The Wave

Guest Correspondence

As some of you may know, I graduated from the University of Iowa and am a huge Hawkeye fan. Each year, my husband Mike and I go back for our annual homecoming football game, and there is something that has really stayed with me from last fall’s game that goes way beyond a game of football. Right across from Iowa’s Kinnick Stadium sits the Stead Family Children’s Hospital. The hospital’s advantageous height and positioning gives the young patients in their care a direct view of the stadium, its field and its crowd. As you can imagine, kids do their best to get as close to the windows as they can when a game is on, allowing them a temporary break from the reality of being confined to a hospital room.

Well in the summer of last year, a young mom named Krista Young from small-town Anita, Iowa decided to turn the children spectating into the spectacle. Her idea was simple: at the end of the first quarter of each game, fans in Kinnick Stadium would turn and wave to the children looking on through the hospital windows above. She posted the idea on a fan website, and the idea slowly started to gain traction on social media. When the first home game of the 2017 football season kicked off, she wasn’t sure if her idea had enough traction, but what happened next astonished her.

As the first quarter came to a close, fans all around Krista turned towards the hospital and began to wave to the kids. Before long, the entire stadium was standing and waving. That day “The Wave” was born, and it’s showing no signs of ever stopping.

I was fortunate to take part in The Wave last year and I look forward to doing it again and again.
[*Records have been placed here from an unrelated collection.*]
[Reductive pentose phosphate cycle (Calvin cycle) (module M00165, partly present)]
Step 1: CO2 + D-Ribulose 1,5-bisphosphate <=> 3-Phospho-D-glycerate. Reaction R00024. No gene of this genome is placed on this step.
Step 2: 3-Phospho-D-glycerate <=> 3-Phospho-D-glyceroyl phosphate. ATP + 3-Phospho-D-glycerate <=> ADP + 3-Phospho-D-glyceroyl phosphate (R01512, EC 2.7.2.3). Catalysed by phosphoglycerate kinase: LQF12_07670.
Step 3: 3-Phospho-D-glyceroyl phosphate <=> D-Glyceraldehyde 3-phosphate. D-Glyceraldehyde 3-phosphate + Orthophosphate + NAD+ <=> 3-Phospho-D-glyceroyl phosphate + NADH + H+ (R01061, EC 1.2.1.12). Catalysed by glyceraldehyde 3-phosphate dehydrogenase (phosphorylating): gap (LQF12_07665).
Step 4: D-Glyceraldehyde 3-phosphate <=> Glycerone phosphate (R01015, EC 5.3.1.1). Catalysed by triosephosphate isomerase (TIM): tpiA (LQF12_07675).
Step 5: D-Glyceraldehyde 3-phosphate + Glycerone phosphate <=> D-Fructose 1,6-bisphosphate. D-Fructose 1,6-bisphosphate <=> Glycerone phosphate + D-Glyceraldehyde 3-phosphate (R01068, EC 4.1.2.13). Catalysed by fructose-bisphosphate aldolase, class II: LQF12_07110, LQF12_09830, LQF12_10290, fbaA (LQF12_14520).
Step 6: D-Fructose 1,6-bisphosphate <=> D-Fructose 6-phosphate. Reaction R00762. No gene of this genome is placed on this step.
Step 7: D-Fructose 6-phosphate + D-Glyceraldehyde 3-phosphate <=> D-Erythrose 4-phosphate + D-Xylulose 5-phosphate. Reaction R01067 (tkt), as in step 8 of module M00004.
Step 8: D-Erythrose 4-phosphate + Glycerone phosphate <=> Sedoheptulose 1,7-bisphosphate. Sedoheptulose 1,7-bisphosphate <=> Glycerone phosphate + D-Erythrose 4-phosphate (R01829, EC 4.1.2.13). Catalysed by fructose-bisphosphate aldolase, class II: LQF12_07110, LQF12_09830, LQF12_10290, fbaA.
Step 9: From the product of step 7: D-Erythrose 4-phosphate + D-Fructose 6-phosphate <=> Sedoheptulose 7-phosphate + D-Glyceraldehyde 3-phosphate. Reaction R08575 (tal), as in step 7 of module M00004.
Step 10: From the product of step 8: Sedoheptulose 1,7-bisphosphate <=> Sedoheptulose 7-phosphate. Reaction R01845. No gene of this genome is placed on this step.
Step 11: Sedoheptulose 7-phosphate + D-Glyceraldehyde 3-phosphate <=> D-Ribose 5-phosphate + D-Xylulose 5-phosphate. Reaction R01641 (tkt), as in step 6 of module M00004.
Step 12: D-Ribose 5-phosphate <=> D-Ribulose 5-phosphate. Reaction R01056 (LQF12_01440, LQF12_05645), as in step 5 of module M00004.
Step 13: From the product of step 11: D-Xylulose 5-phosphate <=> D-Ribulose 5-phosphate. Reaction R01529 (rpe), as in step 4 of module M00004.
Step 14: D-Ribulose 5-phosphate <=> D-Ribulose 1,5-bisphosphate. Reaction R01523. No gene of this genome is placed on this step.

There’s something so powerful about what it represents. For a brief moment in those children’s lives, they can see that their community cares about them. It is a collective acknowledgement that they are all there for them.

As you wave, you don’t know the kids or their stories, yet you know you’ve made a difference in their lives. Ever since I waved at those children, I began to think about how many “Waves” our own community has. In many ways, our generous community has shown over and over again how much we care about all our neighbors and our most vulnerable citizens.

Season of Sharing, which for the fifth year in a row has collected more than $2 million to support individuals living on the verge of homeless, has proven itself as our community’s collective “hug” to those who need it. It is a reminder for vulnerable families that they are not alone—they can stay hopeful, rather than hopeless.

The Giving Challenge, which has raised more than $28 million since its inception in 2012, has also proven that each and every one of us has the potential to impact another person, a cause, a community. With more than 63,000 gifts made during the 2016 Challenge, it goes to show that our community is one that collectively rises at the opportunity to support our local nonprofits and the clients they serve or causes they address.

Because of the collective generosity of people like you, what we get to achieve every day at the Community Foundation is a constant reminder that there is good in the world. As long as we reside in this community we are not alone. Our community’s generosity does not just address issues, it connects us all.

Roxie Jerde is president and CEO of the Community Foundation of Sarasota County.